The enormous world tours that supported Teenage Dream and that album’s 2013 follow-up, Prism, were epic. Multiple dates across the world led to staggering box-office returns – and a cinema documentary to chronicle it – but it was clear the pressure was taking its toll. The long-running dispute with fellow chart goliath Taylor Swift erupted over the booking of supporting dancers, and a marriage to Russell Brand flatlined over conflicting schedules forced on the couple by demanding, parallel careers. If Katy ever came close to truly cracking, she hid it well, but her determination to stay on the ride was wearing thin and she did what anyone sensible would as soon as she could: she took a break.
For the best part of three years, appearances were rare (aside from the constant, unwelcome attention from the tabloids) and work was limited to charity projects and a 2016 single to mark that year’s Olympics, ‘Rise’. It was clearly a time for reflection.

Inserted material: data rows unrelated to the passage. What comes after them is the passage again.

One subsystem of Diaphorobacter-nitroreducens (paromita98/RECONSTRUCTION-OF-GENOME-SCALE-METABOLIC-MODEL), a genome-scale metabolic model of Diaphorobacter nitroreducens: 8 reactions and 1 gene.

1. chitobiose N-acetylglucosaminohydrolase, EC 3.2.1.52, 3.2.1.29, 3.2.1.30
   H2O + Chitobiose -> 2 N-Acetyl-D-glucosamine  (cytosol)
   Genes: NZ_CP016278_1_148672_149556

2. beta-D-Galactosyl-1,4-beta-D-glucosylceramide N-acetylhexosaminohydrolase, EC 3.2.1.52, 3.2.1.29, 3.2.1.30
   H2O + GA2 -> N-Acetyl-D-chondrosamine + LacCer  (cytosol)
   Genes: NZ_CP016278_1_148672_149556

3. Trihexosylceramide N-acetylhexosaminohydrolase, EC 3.2.1.52, 3.2.1.29, 3.2.1.30
   H2O + Globoside -> N-Acetyl-D-chondrosamine + Trihexosylceramide  (cytosol)
   Genes: NZ_CP016278_1_148672_149556

4. N-Acetyl-D-galactosaminyl-(N-acetylneuraminyl)-D-galactosyl-D- glucosylceramide N-acetylhexosaminohydrolase, EC 3.2.1.52, 3.2.1.29, 3.2.1.30
   H2O + GM2 -> N-Acetyl-D-chondrosamine + GM3  (cytosol)
   Genes: NZ_CP016278_1_148672_149556

5. chitobiose N-acetylglucosaminohydrolase, EC 3.2.1.52, 3.2.1.29, 3.2.1.30
   H2O + Chitobiose -> 2 N-Acetyl-beta-D-glucosamine  (cytosol)
   Genes: NZ_CP016278_1_148672_149556

6. beta-D-Galactosyl-1,4-beta-D-glucosylceramide N-acetylhexosaminohydrolase, EC 3.2.1.52, 3.2.1.29, 3.2.1.30
   H2O + GA2 -> LacCer + N-Acetyl-beta-D-galactosamine  (cytosol)
   Genes: NZ_CP016278_1_148672_149556

7. Trihexosylceramide N-acetylhexosaminohydrolase, EC 3.2.1.52, 3.2.1.29, 3.2.1.30
   H2O + Globoside -> Trihexosylceramide + N-Acetyl-beta-D-galactosamine  (cytosol)
   Genes: NZ_CP016278_1_148672_149556

8. N-Acetyl-D-galactosaminyl-(N-acetylneuraminyl)-D-galactosyl-D- glucosylceramide N-acetylhexosaminohydrolase, EC 3.2.1.52, 3.2.1.29, 3.2.1.30
   H2O + GM2 -> GM3 + N-Acetyl-beta-D-galactosamine  (cytosol)
   Genes: NZ_CP016278_1_148672_149556

Subsystem: MUC-GLYCAN DEG
- 0.267561 L-Alanine + 0.00793966 Siroheme + 0.186842 L-Threonine + 0.00180606 glycerol teichoic acid (n=45), linked, glucose substituted + 0.409331 Glycine + 0.00180606 Anteisoheptadecanoyllipoteichoic acid (n=24), linked, N-acetyl-D-glucosamine + 0.00180606 Anteisoheptadecanoyllipoteichoic acid (n=24), linked, glucose substituted + 0.00793966 Cl- + 0.323695 L-Lysine + 0.00793966 2-Demethylmenaquinone 8 + 0.00180606 glycerol teichoic acid (n=45), linked, unsubstituted + 0.00793966 Menaquinone 8 + 0.34746 L-Leucine + 0.00858713 Diisoheptadecanoylphosphatidylglycerol + 0.00180606 Anteisoheptadecanoyllipoteichoic acid (n=24), linked, D-alanine substituted + 0.00793966 Zn2+ + 0.00793966 Sulfate + 0.0083082 dGTP + 0.00180606 Bactoprenyl diphosphate + 0.00180606 Stearoyllipoteichoic acid (n=24), linked, D-alanine substituted + 0.00793966 Mg + 0.00858713 Isoheptadecanoylcardiolipin (B. subtilis) + 0.0819482 L-Histidine + 0.113498 L-Methionine + 0.0185705 TTP + 0.00858713 Diisoheptadecanoylphosphatidylethanolamine + 0.00793966 Co2+ + 0.0544956 L-Tryptophan + 0.00180606 Isoheptadecanoyllipoteichoic acid (n=24), linked, D-alanine substituted + 0.00793966 NAD + 0.00858713 phosphatidylethanolamine dioctadecanoyl + 0.0424026 GTP + 0.00793966 Ubiquinone-8 + 0.261005 L-Glutamine + 0.270429 L-Isoleucine + 0.00793966 TPP + 0.00793966 fe3 + 0.00180606 tcam + 0.00180606 Stearoyllipoteichoic acid (n=24), linked, glucose substituted + 0.00793966 K+ + 0.00793966 Riboflavin + 0.00180606 Isoheptadecanoyllipoteichoic acid (n=24), linked, unsubstituted + 0.307716 L-Valine + 0.00858713 Stearoylcardiolipin (B. subtilis) + 0.00180606 Stearoyllipoteichoic acid (n=24), linked, N-acetyl-D-glucosamine + 0.148326 L-Asparagine + 0.11104 L-Tyrosine + 0.0261242 CTP + 0.0083082 dCTP + 0.00793966 Calomide + 0.00793966 CoA + 0.00180606 Isoheptadecanoyllipoteichoic acid (n=24), linked, N-acetyl-D-glucosamine + 41.2914 ATP + 0.176189 L-Phenylalanine + 41.257 H+ + 0.00858713 Dianteisoheptadecanoylphosphatidylglycerol + 0.0282247 UTP + RNA transcription + 0.00180606 Anteisoheptadecanoyllipoteichoic acid (n=24), linked, unsubstituted + 0.00793966 Putrescine + DNA replication + 0.00793966 Spermidine + 0.0185705 dATP + 0.00793966 Cu2+ + 0.00793966 FAD + 0.00793966 Heme + 0.00793966 5-Methyltetrahydrofolate + Protein biosynthesis + 0.161028 L-Proline + 0.216753 L-Serine + 0.148326 L-Aspartate + 0.00793966 S-Adenosyl-L-methionine + 0.00793966 Fe2+ + 0.00858713 Dianteisoheptadecanoylphosphatidylethanolamine + 0.00793966 Ca2+ + 0.00793966 Mn2+ + 0.00793966 NADP + 0.00858713 Phosphatidylglycerol dioctadecanoyl + 0.193398 L-Arginine + 0.261005 L-Glutamate + 0.00180606 Stearoyllipoteichoic acid (n=24), linked, unsubstituted + 0.056954 L-Cysteine + 0.00793966 10-Formyltetrahydrofolate + 0.00793966 ACP + 0.00180606 glycerol teichoic acid (n=45), linked, D-ala substituted + 0.00793966 GSH + 0.00793966 Tetrahydrofolate + 0.00180606 Isoheptadecanoyllipoteichoic acid (n=24), linked, glucose substituted + 0.00858713 Anteisoheptadecanoylcardiolipin (B. subtilis) + 0.00180606 Peptidoglycan polymer (n subunits) + 0.00793966 Pyridoxal phosphate => 41.2491 Phosphate + 0.00722423 Peptidoglycan polymer (n-1 subunits) + 0.00793966 Cobinamide + 0.00793966 Dimethylbenzimidazole + Biomass + 41.257 ADP + 45.354 H2O + 0.00793966 apo-ACP + 0.184904 PPi in the cytosol_0. GramPositiveBiomass auto biomass, no gene assigned.
- Undecaprenyl-diphospho-N-acetylmuramoyl--N-acetylglucosamine-L-ala-D-glu-meso-2-6-diaminopimeloyl-D-ala-D-ala + Peptidoglycan polymer (n-1 subunits) <=> Bactoprenyl diphosphate + Peptidoglycan polymer (n subunits) in the cytosol_0. Peptidoglycan subunit synthesis, encoded by fig|272562.61.peg.79.
- Prenol-45n teichoic acid-glucose substituted + Peptidoglycan polymer (n-1 subunits) => Undecaprenylphosphate + H+ + glycerol teichoic acid (n=45), linked, glucose substituted in the cytosol_0. Teichoic acid (glucose substituted) export (EC 3.6.3.40), encoded by unknown gene.
- Prenol-45n teichoic acid + Peptidoglycan polymer (n-1 subunits) => H+ + Undecaprenylphosphate + glycerol teichoic acid (n=45), linked, unsubstituted in the cytosol_0. Teichoic acid (unsubstituted) export (EC 3.6.3.40), encoded by unknown gene.
- Prenol-45n teichoic acid-alanine substituted + Peptidoglycan polymer (n-1 subunits) => glycerol teichoic acid (n=45), linked, D-ala substituted + H+ + Undecaprenylphosphate in the cytosol_0. Teichoic acid (D-alanine substituted) export (EC 3.6.3.40), encoded by unknown gene.
- fa11coa + Glycerol-3-phosphate => CoA + 1-isoheptadecanoyl-sn-glycerol 3-phosphate in the cytosol_0. isoheptadecanoyl-glycerol-3-phosphate O-acyltransferase (EC 2.3.1.15), encoded by unknown gene.
- 1-isoheptadecanoyl-sn-glycerol 3-phosphate + fa11coa => CoA + 1,2-diisoheptadecanoyl-sn-glycerol 3-phosphate + H+ in the cytosol_0. isoheptadecanoyl-1-acylglycerol-3-phosphate O-acyltransferase (EC 2.3.1.51), encoded by unknown gene.
- CTP + 1,2-diisoheptadecanoyl-sn-glycerol 3-phosphate => PPi + H+ + CDP-1,2-diisoheptadecanoylglycerol in the cytosol_0. isoheptadecanoyl-phosphatidate cytidylyltransferase (EC 2.7.7.41), encoded by unknown gene.
- CDP-1,2-diisoheptadecanoylglycerol + L-Serine => 2 H+ + Diisoheptadecanoylphosphatidylserine + CMP in the cytosol_0. isoheptadecanoyl-CDPdiacylglycerol-serine O-phosphatidyltransferase (EC 2.7.8.8), encoded by unknown gene.
- Diisoheptadecanoylphosphatidylserine + 2 H+ => Diisoheptadecanoylphosphatidylethanolamine + CO2 in the cytosol_0. isoheptadecanoyl-phosphatidylserine decarboxylase (EC 4.1.1.65), encoded by unknown gene.
- 1,2-diisoheptadecanoyl-sn-glycerol 3-phosphate + ADP => 1,2-Diisoheptadecanoyl-sn-glycerol + ATP in the cytosol_0. isoheptadecanoyl-Diacylglycerol kinase (EC 2.7.1.107), encoded by unknown gene.
- 1,2-Diisoheptadecanoyl-sn-glycerol + UDP-glucose => Monoglucosyl-1,2 diisoheptadecanoylglycerol + UDP in the cytosol_0. isoheptadecanoyl-UDP-glucosyltransferase (monoglucosyl), encoded by unknown gene.
- UDP-glucose + Monoglucosyl-1,2 diisoheptadecanoylglycerol => UDP + Diglucosyl-1,2 diisoheptadecanoylglycerol in the cytosol_0. isoheptadecanoyl-UDP-glucosyltransferase (diglucosyl), encoded by unknown gene.
- Diglucosyl-1,2 diisoheptadecanoylglycerol + 24 CDPglycerol => 24 H+ + Isoheptadecanoyllipoteichoic acid (n=24), linked, unsubstituted + 24 CMP in the cytosol_0. isoheptadecanoyl-lipoteichoic acid synthesis (n=24), linked, unsubstituted (EC 2.7.8.12), encoded by unknown gene.
- Isoheptadecanoyllipoteichoic acid (n=24), linked, unsubstituted + 24 UDP-glucose => Isoheptadecanoyllipoteichoic acid (n=24), linked, glucose substituted + 24 UDP in the cytosol_0. isoheptadecanoyl-lipoteichoic acid synthesis (n=24), linked, glucose substituted (EC 2.4.1.52), encoded by unknown gene.
- Isoheptadecanoyllipoteichoic acid (n=24), linked, unsubstituted + 24 UDP-N-acetylglucosamine => 24 UDP + Isoheptadecanoyllipoteichoic acid (n=24), linked, N-acetyl-D-glucosamine in the cytosol_0. isoheptadecanoyl-lipoteichoic acid synthesis (n=24), linked, N-acetylglucosamine substituted (EC 2.7.8.-), encoded by unknown gene.
- 24 ATP + Isoheptadecanoyllipoteichoic acid (n=24), linked, unsubstituted + 24 D-Alanine => 24 PPi + Isoheptadecanoyllipoteichoic acid (n=24), linked, D-alanine substituted + 48 H+ + 24 AMP in the cytosol_0. isoheptadecanoyl-lipoteichoic acid synthesis (n=24), unlinked, D-alanine substituted, encoded by unknown gene.
- Glycerol-3-phosphate + CDP-1,2-dianteisoheptadecanoylglycerol => Dianteisoheptadecanoylphosphatidylglycerophosphate + CMP in the cytosol_0. anteisoheptadecanoyl-CDPdiacylglycerol:sn-glycerol-3-phosphate 3-phosphatidyltransferase (EC 2.7.8.5), encoded by unknown gene.
- Dianteisoheptadecanoylphosphatidylglycerophosphate + H2O => Phosphate + Dianteisoheptadecanoylphosphatidylglycerol + H+ in the cytosol_0. anteisoheptadecanoyl-Phosphatidylglycerophosphate phosphohydrolase (EC 3.1.3.27), encoded by unknown gene.
- 2 Dianteisoheptadecanoylphosphatidylglycerol => Glycerol + Anteisoheptadecanoylcardiolipin (B. subtilis) in the cytosol_0. anteisoheptadecanoyl-cardiolipin synthase, encoded by unknown gene.
- fa12coa + Glycerol-3-phosphate => CoA + 1-anteisoheptadecanoyl-sn-glycerol 3-phosphate in the cytosol_0. anteisoheptadecanoyl-glycerol-3-phosphate O-acyltransferase (EC 2.3.1.15), encoded by unknown gene.
Lreu_LR11 (Lactobacillus_reuteri_MM41A_GEM): Porphyrin and chlorophyll metabolism
Organism: Limosilactobacillus reuteri
3 reactions and 4 genes.
The model file names no subsystems; reactions are grouped by the subsystem or pathway that their identifiers have in BiGG, VMH, KEGG or MetaCyc.

1. Cob(II)yrinate a,c diamide <=> Cob(I)yrinate a,c diamide
   2 Cob(II)yrinate a,c diamide + NADH → 2 Cob(I)yrinate a,c diamide + H+ + NAD+  (cytosol)
   Genes: DKZ30_02795

2. Cob(I)yrinate a,c diamide <=>  Adenosyl cobyrinate a,c diamide
   ATP + Cob(I)yrinate a,c diamide + H2O → Adenosyl cobyrinate diamide + Phosphate + Diphosphate  (cytosol)
   Genes: DKZ30_02850 or DKZ30_02790

3. Adenosyl cobyrinate a,c diamide  <=> Adenosyl cobyrinate hexaamide
   Adenosyl cobyrinate diamide + 4 ATP + 4 L-Glutamine + 4 H2O → adenosyl-cobyric acid + 4 ADP + 4 L-Glutamate + 4 H+ + 4 Phosphate  (cytosol)
   Genes: DKZ30_02695

Genes: DKZ30_02795, DKZ30_02850, DKZ30_02790, DKZ30_02695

The 2016 presidential election appeared to lure the star back towards the spotlight, and her support for Hillary Clinton was loud and atmospheric. Katy was devastated and, like so many, shocked at Hillary’s defeat that November. She shouldn’t have been – the world lies at a particularly volatile junction right now and politics is throwing us these showpiece surprises with alarming predictably.
How much of that night truly created the narrative and tone of Witness, and how much was already in play, only Katy can know, but it’s certain that American politics offered a timely tableau for her to experiment with. She is still asked fans to party, but also to reflect on the issues of our time. Ditching many of her former collaborators – though hit-maker Max Martin stays – Katy worked with acts such as Sia to shape a starker, more mature album. Its first single, ‘Chained To The Rhythm’, was among her catchiest yet, but its melodic pop carried a sting in its tail with a biting commentary on the dangers of society’s collective inertia.
This exposure, revealing a very different and vulnerable core, is, of course, familiar terrain for many artists as they mature, but Katy protests that what came before was no façade. “I’m not a con artist,” she insists. “That was just me. And this is me now. I didn’t kill her, because I love her. She is exactly what I had to do then.”
In rebooting her bulletproof hit formula, Katy Perry recognised that, to continue, she has to change: reshape her message and hope her fans follow. Evolution, certainly; revolution, maybe – but it’s clear she means business. She may not change the world, but she is going to give it a damn good try.